Now that we no longer have an automatic newline on printing, we don't have to support
the awkward legacy functions that the Console used to provide. Eliminating.
Includes the following changes to Console.js:
- Console.info, Console.warn, Console.debug and Console.error now automatically
line-wrap the output to 80 characters, or the width of the terminal screen (if
known). This is in line with our current style guide on how things should be wrapped!
- Sometimes, there are parts of text that we don't want to line-wrap. For example, if we are
telling the user to run 'meteor long-command --with --options' we don't want to
have a newline in the middle of that! Wrap those commands in Console.command, like
this:
Console.info("something and then run", Console.command(command), "and then");
This also makes them bold if chalk is on, as a nice bonus. So, if we ever turn
chalk back on, the bolding of commands will be more consistent.
- Sometimes, there is bulkier output that we don't want to format at all, including
line-wrapping: log snippets, stack traces, JSON output, etc. In that case, we can use
Console.rawInfo, Console.rawError, Console.rawWarn and Console.rawDebug. Don't use
Console.command inside the raw* functions! It won't be processed (at all).
- There are fancier things that we can do, other than just simply wrapping things.
We can indent:
" Start here and then when wrapping
continue over here".
We frequently do this for commands, for example. In the past, we did this manually --
but we can't do this for long messages that might get wrapped, and anyway, it is
good to codify this instead of counting spaces. Allows us to be better about consistency,
for example.
- We can also add a bulletPoint, which is a small notice in the beginning that looks like
this:
" => Start here and then when wrapping
continue below the bulletPoint".
Since it is a elss intuitive option, I have wrapped most of the time that we use a
bulletPoint into helper functions on the Console.js.
- Some common bulletpoints that we use are:
ASCII Checkboxes (Console.success)
ASCII X-s (Console.failWarn and Console.failInfo)
=> (Console.arrowError, Console.arrowWarn, Console.arrowInfo)
WARNING (Console.labelWarn)
The => are sometimes indented, so they take an optional indent argument, showing how
many spaces to indent by.
The wrapper interface would be less complicated, if there was a more unified conceit behind our
terminal messages. If there is one, it is not documented. My hope is that, in many cases,
moving these to Console will make it easier for someone with great product sense to
clean up our terminal messages. It will also make it easier to write such messages, since
it will be easier to follow an accepted standard.

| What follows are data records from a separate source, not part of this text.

MapMan bin: Protein homeostasis > ubiquitin-proteasome system > ubiquitin-fold protein conjugation > Cullin-based ubiquitylation complexes > CUL4-DDB1 E3 ubiquitin ligase complexes
Species: Salvia bowleyana
Database: MapMan bin assignment (PLAZA 5.0)
Identifier: 19.2.2.8.3
Parent terms: is a Protein homeostasis > ubiquitin-proteasome system > ubiquitin-fold protein conjugation > Cullin-based ubiquitylation complexes
Child terms with annotated genes: Protein homeostasis > ubiquitin-proteasome system > ubiquitin-fold protein conjugation > Cullin-based ubiquitylation complexes > CUL4-DDB1 E3 ubiquitin ligase complexes > scaffold component CUL4 (1); Protein homeostasis > ubiquitin-proteasome system > ubiquitin-fold protein conjugation > Cullin-based ubiquitylation complexes > CUL4-DDB1 E3 ubiquitin ligase complexes > core adapter component DDB1 (1); Protein homeostasis > ubiquitin-proteasome system > ubiquitin-fold protein conjugation > Cullin-based ubiquitylation complexes > CUL4-DDB1 E3 ubiquitin ligase complexes > COP10-DET1 module (2); Protein homeostasis > ubiquitin-proteasome system > ubiquitin-fold protein conjugation > Cullin-based ubiquitylation complexes > CUL4-DDB1 E3 ubiquitin ligase complexes > substrate adaptor activities (5)

Protein homeostasis > ubiquitin-proteasome system > ubiquitin-fold protein conjugation > Cullin-based ubiquitylation complexes > CUL4-DDB1 E3 ubiquitin ligase complexes > scaffold component CUL4 (1):
SalBow7G1096

Protein homeostasis > ubiquitin-proteasome system > ubiquitin-fold protein conjugation > Cullin-based ubiquitylation complexes > CUL4-DDB1 E3 ubiquitin ligase complexes > core adapter component DDB1 (1):
SalBow8G0777

Protein homeostasis > ubiquitin-proteasome system > ubiquitin-fold protein conjugation > Cullin-based ubiquitylation complexes > CUL4-DDB1 E3 ubiquitin ligase complexes > COP10-DET1 module (2):
SalBow3G0737, SalBow5G2916

Protein homeostasis > ubiquitin-proteasome system > ubiquitin-fold protein conjugation > Cullin-based ubiquitylation complexes > CUL4-DDB1 E3 ubiquitin ligase complexes > substrate adaptor activities (5):
SalBow8G3076, SalBow3G0887, SalBow4G1671, SalBow7G3730, SalBow1G8665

In the codebase outside of Console:
- Went through and looked at our use of Console.error/info/etc, replacing with rawError/etc
whenever approporiate.
- Went through and modified most of 'stdout' and 'stderr' calls to use the new functions.

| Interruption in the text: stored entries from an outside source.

Pathway: Lysine biosynthesis - Pontibacter actiniarum
KEGG pathway pact00300
Organism: Pontibacter actiniarum (Prokaryotes > Bacteria > Bacteroidota > Pontibacter)
Only part of this genome's gene assignments is listed here.
Class: Metabolism > Amino acid metabolism

[Lysine biosynthesis, DAP aminotransferase pathway, aspartate => lysine (module M00527, complete in this genome)]
1. L-Aspartate => 4-Phospho-L-aspartate. ATP + L-Aspartate <=> ADP + 4-Phospho-L-aspartate (R00480, EC 2.7.2.4). Catalysed by aspartate kinase: CA264_00415, CA264_02395.
2. 4-Phospho-L-aspartate => L-Aspartate 4-semialdehyde. L-Aspartate 4-semialdehyde + Orthophosphate + NADP+ <=> 4-Phospho-L-aspartate + NADPH + H+ (R02291, EC 1.2.1.11). Catalysed by aspartate-semialdehyde dehydrogenase: CA264_18890.
3. L-Aspartate 4-semialdehyde => (2S,4S)-4-Hydroxy-2,3,4,5-tetrahydrodipicolinate. L-Aspartate 4-semialdehyde + Pyruvate <=> (2S,4S)-4-Hydroxy-2,3,4,5-tetrahydrodipicolinate + H2O (R10147, EC 4.3.3.7). Catalysed by 4-hydroxy-tetrahydrodipicolinate synthase: CA264_04485.
4. (2S,4S)-4-Hydroxy-2,3,4,5-tetrahydrodipicolinate => 2,3,4,5-Tetrahydrodipicolinate. 2,3,4,5-Tetrahydrodipicolinate + NAD+ + H2O <=> (2S,4S)-4-Hydroxy-2,3,4,5-tetrahydrodipicolinate + NADH + H+ (R04198, EC 1.17.1.8). Catalysed by 4-hydroxy-tetrahydrodipicolinate reductase: CA264_04750. Alternatively: 2,3,4,5-Tetrahydrodipicolinate + NADP+ + H2O <=> (2S,4S)-4-Hydroxy-2,3,4,5-tetrahydrodipicolinate + NADPH + H+ (R04199, EC 1.17.1.8). Catalysed by 4-hydroxy-tetrahydrodipicolinate reductase: CA264_04750.
5. 2,3,4,5-Tetrahydrodipicolinate <=> LL-2,6-Diaminoheptanedioate. LL-2,6-Diaminoheptanedioate + 2-Oxoglutarate <=> 2,3,4,5-Tetrahydrodipicolinate + L-Glutamate + H2O (R07613, EC 2.6.1.83). Catalysed by LL-diaminopimelate aminotransferase: CA264_01550.
6. LL-2,6-Diaminoheptanedioate <=> meso-2,6-Diaminoheptanedioate (R02735, EC 5.1.1.7). Catalysed by diaminopimelate epimerase: CA264_19550.
7. meso-2,6-Diaminoheptanedioate => L-Lysine. meso-2,6-Diaminoheptanedioate <=> L-Lysine + CO2 (R00451, EC 4.1.1.20). Catalysed by diaminopimelate decarboxylase: CA264_02390.

[Lysine biosynthesis, succinyl-DAP pathway, aspartate => lysine (module M00016, partly present)]
1. L-Aspartate => 4-Phospho-L-aspartate. Reaction R00480 (CA264_00415, CA264_02395), as in step 1 of module M00527.
2. 4-Phospho-L-aspartate => L-Aspartate 4-semialdehyde. Reaction R02291 (CA264_18890), as in step 2 of module M00527.
3. L-Aspartate 4-semialdehyde => (2S,4S)-4-Hydroxy-2,3,4,5-tetrahydrodipicolinate. Reaction R10147 (CA264_04485), as in step 3 of module M00527.
4. (2S,4S)-4-Hydroxy-2,3,4,5-tetrahydrodipicolinate => 2,3,4,5-Tetrahydrodipicolinate. Reaction R04198 (CA264_04750), as in step 4 of module M00527. Alternatively: Reaction R04199 (CA264_04750), as in step 4 of module M00527.
5. 2,3,4,5-Tetrahydrodipicolinate => N-Succinyl-2-L-amino-6-oxoheptanedioate. Succinyl-CoA + 2,3,4,5-Tetrahydrodipicolinate + H2O <=> CoA + N-Succinyl-2-L-amino-6-oxoheptanedioate (R04365, EC 2.3.1.117). Catalysed by 2,3,4,5-tetrahydropyridine-2,6-dicarboxylate N-succinyltransferase: CA264_06595.
6. N-Succinyl-2-L-amino-6-oxoheptanedioate <=> N-Succinyl-LL-2,6-diaminoheptanedioate. N-Succinyl-LL-2,6-diaminoheptanedioate + 2-Oxoglutarate <=> N-Succinyl-2-L-amino-6-oxoheptanedioate + L-Glutamate (R04475, EC 2.6.1.17). Catalysed by acetylornithine/N-succinyldiaminopimelate aminotransferase: CA264_06245.
7. N-Succinyl-LL-2,6-diaminoheptanedioate => LL-2,6-Diaminoheptanedioate. Reaction R02734. No gene of this genome is placed on this step.
8. LL-2,6-Diaminoheptanedioate <=> meso-2,6-Diaminoheptanedioate. Reaction R02735 (CA264_19550), as in step 6 of module M00527.
9. meso-2,6-Diaminoheptanedioate => L-Lysine. Reaction R00451 (CA264_02390), as in step 7 of module M00527.

[Further reactions]
  meso-2,6-Diaminoheptanedioate => UDP-N-acetylmuramoyl-L-alanyl-gamma-D-glutamyl-meso-2,6-diaminopimelate. ATP + UDP-N-acetylmuramoyl-L-alanyl-D-glutamate + meso-2,6-Diaminoheptanedioate <=> ADP + Orthophosphate + UDP-N-acetylmuramoyl-L-alanyl-gamma-D-glutamyl-meso-2,6-diaminopimelate (R02788, EC 6.3.2.13). Catalysed by UDP-N-acetylmuramoyl-L-alanyl-D-glutamate--2,6-diaminopimelate ligase: CA264_10850.
  UDP-N-acetylmuramoyl-L-alanyl-gamma-D-glutamyl-meso-2,6-diaminopimelate => UDP-N-acetylmuramoyl-L-alanyl-D-glutamyl-6-carboxy-L-lysyl-D-alanyl-D-alanine. ATP + UDP-N-acetylmuramoyl-L-alanyl-gamma-D-glutamyl-meso-2,6-diaminopimelate + D-Alanyl-D-alanine <=> ADP + Orthophosphate + UDP-N-acetylmuramoyl-L-alanyl-D-glutamyl-6-carboxy-L-lysyl-D-alanyl-D-alanine (R04617, EC 6.3.2.10). Catalysed by Alr-MurF fusion protein: CA264_15355; UDP-N-acetylmuramoyl-tripeptide--D-alanyl-D-alanine ligase: CA264_15700.
  L-Homoserine <=> L-Aspartate 4-semialdehyde. L-Homoserine + NAD+ <=> L-Aspartate 4-semialdehyde + NADH + H+ (R01773, EC 1.1.1.3). Catalysed by homoserine dehydrogenase: CA264_02380.
  L-Homoserine <=> L-Aspartate 4-semialdehyde. L-Homoserine + NADP+ <=> L-Aspartate 4-semialdehyde + NADPH + H+ (R01775, EC 1.1.1.3). Catalysed by homoserine dehydrogenase: CA264_02380.

[Modules complete in this genome]
  Lysine biosynthesis, DAP aminotransferase pathway, aspartate => lysine (M00527)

I made an exception for stuff that doesn't want a new line at the end, or otherwise does
weird things (ex: print user logs directly), on the basis that, at this juncture, it is
better to be safe than to be sorry.
- Long messages no longer need to break the code style guide by ignoring indentation rules.

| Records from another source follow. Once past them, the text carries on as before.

29. Glycerol Kinase, EC 2.7.1.30
   ATP + Glycerol => ADP + Glycerol 3-phosphate + H+  (cytosol)
   Genes: ERR2221147.contigs.RAST.CDS.3339

30. glycerol-3-phosphate acyltransferase (C12:0), EC 2.3.1.15
   Dodecanoyl-ACP (n-C12:0ACP) + Glycerol 3-phosphate => 1-acyl-sn-glycerol 3-phosphate(2-) + acyl carrier protein  (cytosol)
   Genes: ERR2221147.contigs.RAST.CDS.3532 and ERR2221147.contigs.RAST.CDS.3592

31. 1-tetradecanoyl-sn-glycerol 3-phosphate O-acyltransferase (n-C12:0), EC 2.3.1.51
   1-acyl-sn-glycerol 3-phosphate(2-) + Dodecanoyl-ACP (n-C12:0ACP) => acyl carrier protein + 1,2-didodecanoyl-sn-glycerol 3-phosphate  (cytosol)
   Genes: ERR2221147.contigs.RAST.CDS.2772 or ERR2221147.contigs.RAST.CDS.3004

32. CDP-diacylglycerol synthetase (n-C12:0), EC 2.7.7.41
   CTP + H+ + 1,2-didodecanoyl-sn-glycerol 3-phosphate => CDP-1,2-didodecanoylglycerol + Diphosphate  (cytosol)
   Genes: ERR2221147.contigs.RAST.CDS.2358

33. Phosphatidylglycerol synthase (n-C12:0), EC 2.7.8.5
   CDP-1,2-didodecanoylglycerol + Glycerol 3-phosphate => CMP + H+ + Phosphatidylglycerophosphate (didodecanoyl, n-C12:0)  (cytosol)
   Genes: ERR2221147.contigs.RAST.CDS.3382 or ERR2221147.contigs.RAST.CDS.1492

34. Lysophospholipase L1 (2-acylglycerophosphotidate, n-C12:0), EC 3.1.1.5
   1-acyl-sn-glycerol 3-phosphate(2-) + H2O => laurate + Glycerol 3-phosphate + H+  (cytosol)
   Genes: (ERR2221147.contigs.RAST.CDS.2997 or ERR2221147.contigs.RAST.CDS.412 or ERR2221147.contigs.RAST.CDS.824) or ERR2221147.contigs.RAST.CDS.2034

35. glycerol-3-phosphate acyltransferase (C14:0), EC 2.3.1.15
   Glycerol 3-phosphate + Myristoyl-ACP (n-C14:0ACP) => 1-tetradecanoyl-sn-glycerol 3-phosphate + acyl carrier protein  (cytosol)
   Genes: ERR2221147.contigs.RAST.CDS.3532 and ERR2221147.contigs.RAST.CDS.3592

36. 1-tetradecanoyl-sn-glycerol 3-phosphate O-acyltransferase (n-C14:0), EC 2.3.1.51
   1-tetradecanoyl-sn-glycerol 3-phosphate + Myristoyl-ACP (n-C14:0ACP) => acyl carrier protein + 1,2-ditetradecanoyl-sn-glycerol 3-phosphate  (cytosol)
   Genes: ERR2221147.contigs.RAST.CDS.2772 or ERR2221147.contigs.RAST.CDS.3004

37. Lysophospholipase L1 (2-acylglycerophosphotidate, n-C14:0), EC 3.1.1.5
   1-tetradecanoyl-sn-glycerol 3-phosphate + H2O => Glycerol 3-phosphate + H+ + tetradecanoate (n-C14:0)  (cytosol)
   Genes: (ERR2221147.contigs.RAST.CDS.824 or ERR2221147.contigs.RAST.CDS.412 or ERR2221147.contigs.RAST.CDS.2997) or ERR2221147.contigs.RAST.CDS.2034

38. glycerol-3-phosphate acyltransferase (C14:1), EC 2.3.1.15
   Glycerol 3-phosphate + cis-tetradec-7-enoyl-[acyl-carrier protein] (n-C14:1) => 1-tetradec-7-enoyl-sn-glycerol 3-phosphate + acyl carrier protein  (cytosol)
   Genes: ERR2221147.contigs.RAST.CDS.3532 and ERR2221147.contigs.RAST.CDS.3592

39. 1-tetradec-7-enoyl-sn-glycerol 3-phosphate O-acyltransferase (n-C14:1), EC 2.3.1.51
   1-tetradec-7-enoyl-sn-glycerol 3-phosphate + cis-tetradec-7-enoyl-[acyl-carrier protein] (n-C14:1) => acyl carrier protein + 1,2-ditetradec-7-enoyl-sn-glycerol 3-phosphate  (cytosol)
   Genes: ERR2221147.contigs.RAST.CDS.2772 or ERR2221147.contigs.RAST.CDS.3004

40. CDP-diacylglycerol synthetase (n-C14:1), EC 2.7.7.41
   CTP + H+ + 1,2-ditetradec-7-enoyl-sn-glycerol 3-phosphate => CDP-1,2-ditetradec-7-enoylglycerol + Diphosphate  (cytosol)
   Genes: ERR2221147.contigs.RAST.CDS.2358

41. Phosphatidylglycerol synthase (n-C14:1), EC 2.7.8.5
   CDP-1,2-ditetradec-7-enoylglycerol + Glycerol 3-phosphate => CMP + H+ + Phosphatidylglycerophosphate (ditetradec-7-enoyl, n-C14:1)  (cytosol)
   Genes: ERR2221147.contigs.RAST.CDS.3382 or ERR2221147.contigs.RAST.CDS.1492

42. Lysophospholipase L1 (2-acylglycerophosphotidate, n-C14:1), EC 3.1.1.5
   1-tetradec-7-enoyl-sn-glycerol 3-phosphate + H2O => Glycerol 3-phosphate + H+ + tetradecenoate (n-C14:1)  (cytosol)
   Genes: (ERR2221147.contigs.RAST.CDS.824 or ERR2221147.contigs.RAST.CDS.412 or ERR2221147.contigs.RAST.CDS.2997) or ERR2221147.contigs.RAST.CDS.2034

43. glycerol-3-phosphate acyltransferase (C16:0), EC 2.3.1.15
   Glycerol 3-phosphate + Palmitoyl-ACP (n-C16:0ACP) => 1-hexadecanoyl-sn-glycerol 3-phosphate + acyl carrier protein  (cytosol)
   Genes: ERR2221147.contigs.RAST.CDS.3592 and ERR2221147.contigs.RAST.CDS.3532

44. palmitoyl-1-acylglycerol-3-phosphate O-acyltransferase, EC 2.3.1.51
   1-hexadecanoyl-sn-glycerol 3-phosphate + Palmitoyl-CoA (n-C16:0CoA) => CoA + 1,2-dihexadecanoyl-sn-glycerol 3-phosphate  (cytosol)
   Genes: ERR2221147.contigs.RAST.CDS.2772 or ERR2221147.contigs.RAST.CDS.3004

45. CDP-diacylglycerol synthetase (n-C16:0), EC 2.7.7.41
   CTP + H+ + 1,2-dihexadecanoyl-sn-glycerol 3-phosphate => CDP-1,2-dihexadecanoylglycerol + Diphosphate  (cytosol)
   Genes: ERR2221147.contigs.RAST.CDS.2358

46. Phosphatidylglycerol synthase (n-C16:0), EC 2.7.8.5
   CDP-1,2-dihexadecanoylglycerol + Glycerol 3-phosphate => CMP + H+ + Phosphatidylglycerophosphate (dihexadecanoyl, n-C16:0)  (cytosol)
   Genes: ERR2221147.contigs.RAST.CDS.3382 or ERR2221147.contigs.RAST.CDS.1492

47. 1-hexadecanoyl-sn-glycerol 3-phosphate O-acyltransferase (n-C16:0), EC 2.3.1.51
   1-hexadecanoyl-sn-glycerol 3-phosphate + Palmitoyl-ACP (n-C16:0ACP) => acyl carrier protein + 1,2-dihexadecanoyl-sn-glycerol 3-phosphate  (cytosol)
   Genes: ERR2221147.contigs.RAST.CDS.3004 or ERR2221147.contigs.RAST.CDS.2772

48. Lysophospholipase L1 (2-acylglycerophosphotidate, n-C16:0), EC 3.1.1.5
   1-hexadecanoyl-sn-glycerol 3-phosphate + H2O => Glycerol 3-phosphate + H+ + Hexadecanoate (n-C16:0)  (cytosol)
   Genes: (ERR2221147.contigs.RAST.CDS.824 or ERR2221147.contigs.RAST.CDS.2997 or ERR2221147.contigs.RAST.CDS.412) or ERR2221147.contigs.RAST.CDS.2034

49. glycerol-3-phosphate acyltransferase (C16:1), EC 2.3.1.15
   Glycerol 3-phosphate + cis-hexadec-9-enoyl-[acyl-carrier protein] (n-C16:1) => 1-hexadec-9-enoyl-sn-glycerol 3-phosphate + acyl carrier protein  (cytosol)
   Genes: ERR2221147.contigs.RAST.CDS.3532 and ERR2221147.contigs.RAST.CDS.3592

50. 1-hexadec-7-enoyl-sn-glycerol 3-phosphate O-acyltransferase (n-C16:1), EC 2.3.1.51
   1-hexadec-9-enoyl-sn-glycerol 3-phosphate + cis-hexadec-9-enoyl-[acyl-carrier protein] (n-C16:1) => acyl carrier protein + 1,2-dihexadec-9-enoyl-sn-glycerol 3-phosphate  (cytosol)
   Genes: ERR2221147.contigs.RAST.CDS.3004 or ERR2221147.contigs.RAST.CDS.2772

51. CDP-diacylglycerol synthetase (n-C16:1), EC 2.7.7.41
   CTP + H+ + 1,2-dihexadec-9-enoyl-sn-glycerol 3-phosphate => CDP-1,2-dihexadec-9-enoylglycerol + Diphosphate  (cytosol)
   Genes: ERR2221147.contigs.RAST.CDS.2358

52. Phosphatidylglycerol synthase (n-C16:1), EC 2.7.8.5
   CDP-1,2-dihexadec-9-enoylglycerol + Glycerol 3-phosphate => CMP + H+ + Phosphatidylglycerophosphate (dihexadec-9-enoyl, n-C16:1)  (cytosol)
   Genes: ERR2221147.contigs.RAST.CDS.1492 or ERR2221147.contigs.RAST.CDS.3382

53. Lysophospholipase L1 (2-acylglycerophosphotidate, n-C16:1), EC 3.1.1.5
   1-hexadec-9-enoyl-sn-glycerol 3-phosphate + H2O => Glycerol 3-phosphate + H+ + Hexadecenoate (n-C16:1)  (cytosol)
   Genes: (ERR2221147.contigs.RAST.CDS.824 or ERR2221147.contigs.RAST.CDS.412 or ERR2221147.contigs.RAST.CDS.2997) or ERR2221147.contigs.RAST.CDS.2034

54. glycerol-3-phosphate acyltransferase (C18:0), EC 2.3.1.15
   Glycerol 3-phosphate + Octadecanoyl-ACP (n-C18:0ACP) => 1-octadecanoyl-sn-glycerol 3-phosphate + acyl carrier protein  (cytosol)
   Genes: ERR2221147.contigs.RAST.CDS.3592 and ERR2221147.contigs.RAST.CDS.3532

55. 1-octadecanoyl-sn-glycerol 3-phosphate O-acyltransferase (n-C18:0), EC 2.3.1.51
   1-octadecanoyl-sn-glycerol 3-phosphate + Octadecanoyl-ACP (n-C18:0ACP) => acyl carrier protein + 1,2-dioctadecanoyl-sn-glycerol 3-phosphate  (cytosol)
   Genes: ERR2221147.contigs.RAST.CDS.3004 or ERR2221147.contigs.RAST.CDS.2772

56. Lysophospholipase L1 (2-acylglycerophosphotidate, n-C18:0), EC 3.1.1.5
   1-octadecanoyl-sn-glycerol 3-phosphate + H2O => Glycerol 3-phosphate + H+ + octadecanoate (n-C18:0)  (cytosol)
   Genes: (ERR2221147.contigs.RAST.CDS.2997 or ERR2221147.contigs.RAST.CDS.412 or ERR2221147.contigs.RAST.CDS.824) or ERR2221147.contigs.RAST.CDS.2034

57. glycerol-3-phosphate acyltransferase (C18:1), EC 2.3.1.15
   Glycerol 3-phosphate + cis-octadec-11-enoyl-[acyl-carrier protein] (n-C18:1) => 1-octadec-11-enoyl-sn-glycerol 3-phosphate + acyl carrier protein  (cytosol)
   Genes: ERR2221147.contigs.RAST.CDS.3592 and ERR2221147.contigs.RAST.CDS.3532

58. 1-octadec-7-enoyl-sn-glycerol 3-phosphate O-acyltransferase (n-C18:1), EC 2.3.1.51
   1-octadec-11-enoyl-sn-glycerol 3-phosphate + cis-octadec-11-enoyl-[acyl-carrier protein] (n-C18:1) => acyl carrier protein + 1,2-dioctadec-11-enoyl-sn-glycerol 3-phosphate  (cytosol)
   Genes: ERR2221147.contigs.RAST.CDS.2772 or ERR2221147.contigs.RAST.CDS.3004

59. CDP-diacylglycerol synthetase (n-C18:1), EC 2.7.7.41
   CTP + H+ + 1,2-dioctadec-11-enoyl-sn-glycerol 3-phosphate => CDP-1,2-dioctadec-11-enoylglycerol + Diphosphate  (cytosol)
   Genes: ERR2221147.contigs.RAST.CDS.2358

60. Phosphatidylglycerol synthase (n-C18:1), EC 2.7.8.5
   CDP-1,2-dioctadec-11-enoylglycerol + Glycerol 3-phosphate => CMP + H+ + Phosphatidylglycerophosphate (dioctadec-11-enoyl, n-C18:1)  (cytosol)
   Genes: ERR2221147.contigs.RAST.CDS.3382 or ERR2221147.contigs.RAST.CDS.1492

61. Lysophospholipase L1 (2-acylglycerophosphotidate, n-C18:1), EC 3.1.1.5
   1-octadec-11-enoyl-sn-glycerol 3-phosphate + H2O => Glycerol 3-phosphate + H+ + octadecenoate (n-C18:1)  (cytosol)
   Genes: (ERR2221147.contigs.RAST.CDS.2997 or ERR2221147.contigs.RAST.CDS.412 or ERR2221147.contigs.RAST.CDS.824) or ERR2221147.contigs.RAST.CDS.2034

62. anteisopentadecanoyl-glycerol-3-phosphate O-acyltransferase, EC 2.3.1.15
   fa4coa,Anteiso-C15:0 CoA Anteisopentadecanoyl-CoA + Glycerol 3-phosphate + H+ => 1-anteisopentadecanoyl-sn-glycerol 3-phosphate (12-methyl-tetradecanoyl, anteiso-C15) + CoA  (cytosol)
   Genes: ERR2221147.contigs.RAST.CDS.3592 and ERR2221147.contigs.RAST.CDS.3532

63. anteisopentadecanoyl-1-acylglycerol-3-phosphate O-acyltransferase, EC 2.3.1.51
   1-anteisopentadecanoyl-sn-glycerol 3-phosphate (12-methyl-tetradecanoyl, anteiso-C15) + fa4coa,Anteiso-C15:0 CoA Anteisopentadecanoyl-CoA => CoA + H+ + 1,2-dianteisopentadecanoyl-sn-glycerol 3-phosphate (12-methyl-tetradecanoyl, anteiso-C15)  (cytosol)
   Genes: ERR2221147.contigs.RAST.CDS.2772 or ERR2221147.contigs.RAST.CDS.3004

64. anteisopentadecanoyl-phosphatidate cytidylyltransferase, EC 2.7.7.41
   CTP + H+ + 1,2-dianteisopentadecanoyl-sn-glycerol 3-phosphate (12-methyl-tetradecanoyl, anteiso-C15) => CDP-1,2-dianteisopentadecanoylglycerol (12-methyl-tetradecanoyl, anteiso-C15) + Diphosphate  (cytosol)
   Genes: ERR2221147.contigs.RAST.CDS.2358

Fixed that where approporiate.
- Fixed the tests! A number of our stock messages are actually longer than 80 chars.
- Personal favourite: The Android license agreement is now line wrapped! Much better experience.
- There is some more work to do on:
- longform help (currently comes with built-in linebreaks, would have to change the entire
mechanism for how that works)
- Buildmessage sometimes has headers that start with =>, but they are short. I didn't want to
pass wrapper options all the way to main.captureOrExit before merging the rest of this and
making sure that we like it. Since these messages are fairly short, I don't think that's
likely to be a serious problem.
I hope that this makes life easier for us in the future! No more counting chars, no more breaking
the style guide. Better experience for users with wider terminals (or even shorter terminals!).
Let's give this a try.
You can only request a named set of packages, not a random assortment.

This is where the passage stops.